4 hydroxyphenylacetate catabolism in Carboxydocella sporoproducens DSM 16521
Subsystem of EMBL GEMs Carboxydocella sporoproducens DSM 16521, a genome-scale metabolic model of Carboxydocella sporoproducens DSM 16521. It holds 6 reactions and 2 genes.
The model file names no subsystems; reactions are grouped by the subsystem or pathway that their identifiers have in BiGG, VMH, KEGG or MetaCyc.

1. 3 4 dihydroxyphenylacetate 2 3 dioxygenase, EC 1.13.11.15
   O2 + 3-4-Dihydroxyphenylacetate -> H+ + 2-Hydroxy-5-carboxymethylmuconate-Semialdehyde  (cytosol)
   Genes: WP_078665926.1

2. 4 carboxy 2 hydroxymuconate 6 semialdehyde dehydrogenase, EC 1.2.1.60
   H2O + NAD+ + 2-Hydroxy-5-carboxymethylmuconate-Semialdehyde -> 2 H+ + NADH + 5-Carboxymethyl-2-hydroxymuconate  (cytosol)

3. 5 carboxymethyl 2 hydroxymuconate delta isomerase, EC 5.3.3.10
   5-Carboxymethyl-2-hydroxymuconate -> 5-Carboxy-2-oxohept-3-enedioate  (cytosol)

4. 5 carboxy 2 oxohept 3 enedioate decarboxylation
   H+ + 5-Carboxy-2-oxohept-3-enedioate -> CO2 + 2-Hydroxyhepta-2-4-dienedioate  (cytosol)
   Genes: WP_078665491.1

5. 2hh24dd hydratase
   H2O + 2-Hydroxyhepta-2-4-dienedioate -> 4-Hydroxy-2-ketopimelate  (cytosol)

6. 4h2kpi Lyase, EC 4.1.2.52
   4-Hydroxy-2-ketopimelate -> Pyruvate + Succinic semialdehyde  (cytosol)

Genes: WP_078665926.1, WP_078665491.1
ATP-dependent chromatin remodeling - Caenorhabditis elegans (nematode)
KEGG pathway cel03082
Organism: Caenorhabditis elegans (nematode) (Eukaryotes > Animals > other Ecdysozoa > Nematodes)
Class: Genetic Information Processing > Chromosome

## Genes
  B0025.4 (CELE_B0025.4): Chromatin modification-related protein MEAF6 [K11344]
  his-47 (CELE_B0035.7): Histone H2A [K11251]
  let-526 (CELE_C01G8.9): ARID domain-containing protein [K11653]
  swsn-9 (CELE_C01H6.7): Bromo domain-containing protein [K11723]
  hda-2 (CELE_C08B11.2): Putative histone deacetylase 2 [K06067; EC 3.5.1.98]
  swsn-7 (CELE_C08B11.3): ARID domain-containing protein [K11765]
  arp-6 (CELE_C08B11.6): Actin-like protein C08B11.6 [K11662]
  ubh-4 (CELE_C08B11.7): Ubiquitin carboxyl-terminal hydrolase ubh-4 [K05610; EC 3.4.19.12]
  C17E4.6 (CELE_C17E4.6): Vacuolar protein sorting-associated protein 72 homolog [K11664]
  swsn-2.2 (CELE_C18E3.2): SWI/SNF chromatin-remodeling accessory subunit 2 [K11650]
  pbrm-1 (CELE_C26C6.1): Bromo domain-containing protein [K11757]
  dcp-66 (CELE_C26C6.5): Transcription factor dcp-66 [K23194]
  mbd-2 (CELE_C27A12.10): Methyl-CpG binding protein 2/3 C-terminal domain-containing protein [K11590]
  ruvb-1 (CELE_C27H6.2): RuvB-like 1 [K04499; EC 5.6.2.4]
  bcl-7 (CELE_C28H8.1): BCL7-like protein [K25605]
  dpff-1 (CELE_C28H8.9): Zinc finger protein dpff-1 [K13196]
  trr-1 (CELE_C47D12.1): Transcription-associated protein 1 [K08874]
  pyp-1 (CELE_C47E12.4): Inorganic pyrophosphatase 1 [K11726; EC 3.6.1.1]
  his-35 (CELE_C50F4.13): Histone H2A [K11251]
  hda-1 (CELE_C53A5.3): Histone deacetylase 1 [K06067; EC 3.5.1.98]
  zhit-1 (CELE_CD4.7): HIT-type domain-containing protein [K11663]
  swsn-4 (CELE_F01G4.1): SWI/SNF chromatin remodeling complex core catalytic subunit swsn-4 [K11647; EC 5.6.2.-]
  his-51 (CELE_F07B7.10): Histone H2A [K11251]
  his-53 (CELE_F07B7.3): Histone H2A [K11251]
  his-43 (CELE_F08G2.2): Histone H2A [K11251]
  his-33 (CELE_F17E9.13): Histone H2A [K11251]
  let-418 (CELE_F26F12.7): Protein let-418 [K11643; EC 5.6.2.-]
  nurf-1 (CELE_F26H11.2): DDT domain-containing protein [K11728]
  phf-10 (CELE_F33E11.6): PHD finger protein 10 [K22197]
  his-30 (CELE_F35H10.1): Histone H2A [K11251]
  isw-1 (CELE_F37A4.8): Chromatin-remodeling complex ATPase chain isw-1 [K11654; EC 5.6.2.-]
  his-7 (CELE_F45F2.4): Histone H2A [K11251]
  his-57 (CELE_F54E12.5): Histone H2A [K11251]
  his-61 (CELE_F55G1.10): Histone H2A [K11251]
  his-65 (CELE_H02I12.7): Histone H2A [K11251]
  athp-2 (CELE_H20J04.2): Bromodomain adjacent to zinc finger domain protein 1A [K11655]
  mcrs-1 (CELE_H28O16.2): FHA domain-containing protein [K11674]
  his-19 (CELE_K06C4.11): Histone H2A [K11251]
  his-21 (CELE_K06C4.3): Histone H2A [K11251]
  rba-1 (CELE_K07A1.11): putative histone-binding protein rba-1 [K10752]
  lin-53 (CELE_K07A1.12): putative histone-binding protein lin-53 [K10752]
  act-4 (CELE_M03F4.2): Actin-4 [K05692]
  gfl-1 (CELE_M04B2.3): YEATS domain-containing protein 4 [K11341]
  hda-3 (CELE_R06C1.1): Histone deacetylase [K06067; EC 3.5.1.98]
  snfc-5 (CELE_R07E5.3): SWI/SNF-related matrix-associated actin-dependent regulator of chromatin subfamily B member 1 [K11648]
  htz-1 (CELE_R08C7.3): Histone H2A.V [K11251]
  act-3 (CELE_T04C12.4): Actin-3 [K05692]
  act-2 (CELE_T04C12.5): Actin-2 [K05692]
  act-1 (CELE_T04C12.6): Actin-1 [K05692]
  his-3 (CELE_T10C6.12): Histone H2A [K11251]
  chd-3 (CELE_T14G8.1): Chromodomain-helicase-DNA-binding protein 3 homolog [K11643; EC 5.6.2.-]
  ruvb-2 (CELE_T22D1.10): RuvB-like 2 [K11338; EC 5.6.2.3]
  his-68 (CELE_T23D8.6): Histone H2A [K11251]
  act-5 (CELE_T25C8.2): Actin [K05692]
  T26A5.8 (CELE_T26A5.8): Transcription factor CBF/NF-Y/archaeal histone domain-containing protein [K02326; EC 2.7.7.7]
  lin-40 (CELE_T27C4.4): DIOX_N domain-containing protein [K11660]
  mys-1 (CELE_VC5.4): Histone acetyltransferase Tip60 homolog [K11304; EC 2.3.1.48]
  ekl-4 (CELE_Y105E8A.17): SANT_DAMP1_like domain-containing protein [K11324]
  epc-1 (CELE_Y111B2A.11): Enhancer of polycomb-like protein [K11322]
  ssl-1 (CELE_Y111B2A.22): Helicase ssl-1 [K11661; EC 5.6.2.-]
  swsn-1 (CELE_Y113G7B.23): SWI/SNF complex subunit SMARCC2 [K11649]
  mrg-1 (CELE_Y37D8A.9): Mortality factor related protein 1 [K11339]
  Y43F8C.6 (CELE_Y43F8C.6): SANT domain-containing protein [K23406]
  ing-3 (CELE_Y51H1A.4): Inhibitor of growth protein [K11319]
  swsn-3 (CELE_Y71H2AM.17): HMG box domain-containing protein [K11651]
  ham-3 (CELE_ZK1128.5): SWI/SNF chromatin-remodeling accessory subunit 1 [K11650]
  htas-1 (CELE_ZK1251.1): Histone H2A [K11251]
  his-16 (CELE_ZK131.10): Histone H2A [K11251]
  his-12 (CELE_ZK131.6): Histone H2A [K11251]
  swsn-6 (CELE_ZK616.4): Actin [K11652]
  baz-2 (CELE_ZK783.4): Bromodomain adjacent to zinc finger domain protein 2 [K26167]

#####

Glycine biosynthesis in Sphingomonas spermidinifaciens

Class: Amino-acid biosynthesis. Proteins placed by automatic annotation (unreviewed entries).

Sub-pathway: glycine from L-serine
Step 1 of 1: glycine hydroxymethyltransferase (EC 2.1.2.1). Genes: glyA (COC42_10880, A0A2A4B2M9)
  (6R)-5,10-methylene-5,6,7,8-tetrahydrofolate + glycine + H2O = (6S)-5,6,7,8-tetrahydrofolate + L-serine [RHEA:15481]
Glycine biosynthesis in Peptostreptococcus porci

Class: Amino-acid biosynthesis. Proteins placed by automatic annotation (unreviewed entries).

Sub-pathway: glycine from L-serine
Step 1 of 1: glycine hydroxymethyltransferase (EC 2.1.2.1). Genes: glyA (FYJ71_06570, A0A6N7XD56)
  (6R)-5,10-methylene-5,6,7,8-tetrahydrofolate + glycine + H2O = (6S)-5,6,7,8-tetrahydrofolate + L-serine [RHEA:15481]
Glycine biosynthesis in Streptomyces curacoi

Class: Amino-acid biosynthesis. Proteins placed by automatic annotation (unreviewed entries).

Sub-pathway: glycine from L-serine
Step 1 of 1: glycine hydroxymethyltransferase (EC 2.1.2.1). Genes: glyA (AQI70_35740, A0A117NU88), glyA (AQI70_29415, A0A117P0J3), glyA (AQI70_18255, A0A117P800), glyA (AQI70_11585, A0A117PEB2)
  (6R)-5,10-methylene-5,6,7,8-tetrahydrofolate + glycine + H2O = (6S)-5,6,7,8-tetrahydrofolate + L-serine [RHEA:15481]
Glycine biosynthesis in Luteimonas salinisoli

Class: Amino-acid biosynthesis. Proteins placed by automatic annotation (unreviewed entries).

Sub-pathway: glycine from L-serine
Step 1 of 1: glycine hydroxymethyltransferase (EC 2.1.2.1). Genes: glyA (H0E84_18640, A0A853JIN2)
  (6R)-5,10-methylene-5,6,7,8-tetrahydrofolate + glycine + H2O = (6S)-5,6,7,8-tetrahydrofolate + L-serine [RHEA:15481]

#####

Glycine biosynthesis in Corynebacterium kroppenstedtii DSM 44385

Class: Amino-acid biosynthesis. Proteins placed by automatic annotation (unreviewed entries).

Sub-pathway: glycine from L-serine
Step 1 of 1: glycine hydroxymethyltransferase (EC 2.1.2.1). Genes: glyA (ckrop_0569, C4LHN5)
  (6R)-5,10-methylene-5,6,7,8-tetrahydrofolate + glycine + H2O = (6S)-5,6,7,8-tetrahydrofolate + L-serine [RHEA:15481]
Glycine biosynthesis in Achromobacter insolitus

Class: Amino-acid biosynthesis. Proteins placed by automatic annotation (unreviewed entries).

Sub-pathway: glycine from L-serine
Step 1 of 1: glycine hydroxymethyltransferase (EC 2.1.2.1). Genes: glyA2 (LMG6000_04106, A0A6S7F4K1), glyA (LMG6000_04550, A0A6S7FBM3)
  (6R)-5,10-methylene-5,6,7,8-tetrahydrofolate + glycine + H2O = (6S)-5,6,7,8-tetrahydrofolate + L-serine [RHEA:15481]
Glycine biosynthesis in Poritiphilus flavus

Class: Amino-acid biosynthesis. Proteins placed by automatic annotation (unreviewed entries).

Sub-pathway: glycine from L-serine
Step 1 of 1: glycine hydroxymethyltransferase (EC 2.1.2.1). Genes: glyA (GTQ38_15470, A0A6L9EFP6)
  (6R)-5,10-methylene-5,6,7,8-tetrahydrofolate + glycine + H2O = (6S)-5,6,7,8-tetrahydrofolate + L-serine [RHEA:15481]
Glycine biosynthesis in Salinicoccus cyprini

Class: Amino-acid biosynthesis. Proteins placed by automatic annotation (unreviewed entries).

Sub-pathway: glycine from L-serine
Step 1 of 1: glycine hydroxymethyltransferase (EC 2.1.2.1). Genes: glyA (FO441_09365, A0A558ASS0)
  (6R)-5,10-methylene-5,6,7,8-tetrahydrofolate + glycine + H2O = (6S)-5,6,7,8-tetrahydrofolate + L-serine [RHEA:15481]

#####

WORK TASK: The reply should hold only the lines of the listing above starting at the line containing "his-51 (CELE_F07B7.10): Histone" and ending at the line containing "his-57 (CELE_F54E12.5): Histone", exactly as written.

SOLUTION TO THE PROBLEM:
  his-51 (CELE_F07B7.10): Histone H2A [K11251]
  his-53 (CELE_F07B7.3): Histone H2A [K11251]
  his-43 (CELE_F08G2.2): Histone H2A [K11251]
  his-33 (CELE_F17E9.13): Histone H2A [K11251]
  let-418 (CELE_F26F12.7): Protein let-418 [K11643; EC 5.6.2.-]
  nurf-1 (CELE_F26H11.2): DDT domain-containing protein [K11728]
  phf-10 (CELE_F33E11.6): PHD finger protein 10 [K22197]
  his-30 (CELE_F35H10.1): Histone H2A [K11251]
  isw-1 (CELE_F37A4.8): Chromatin-remodeling complex ATPase chain isw-1 [K11654; EC 5.6.2.-]
  his-7 (CELE_F45F2.4): Histone H2A [K11251]
  his-57 (CELE_F54E12.5): Histone H2A [K11251]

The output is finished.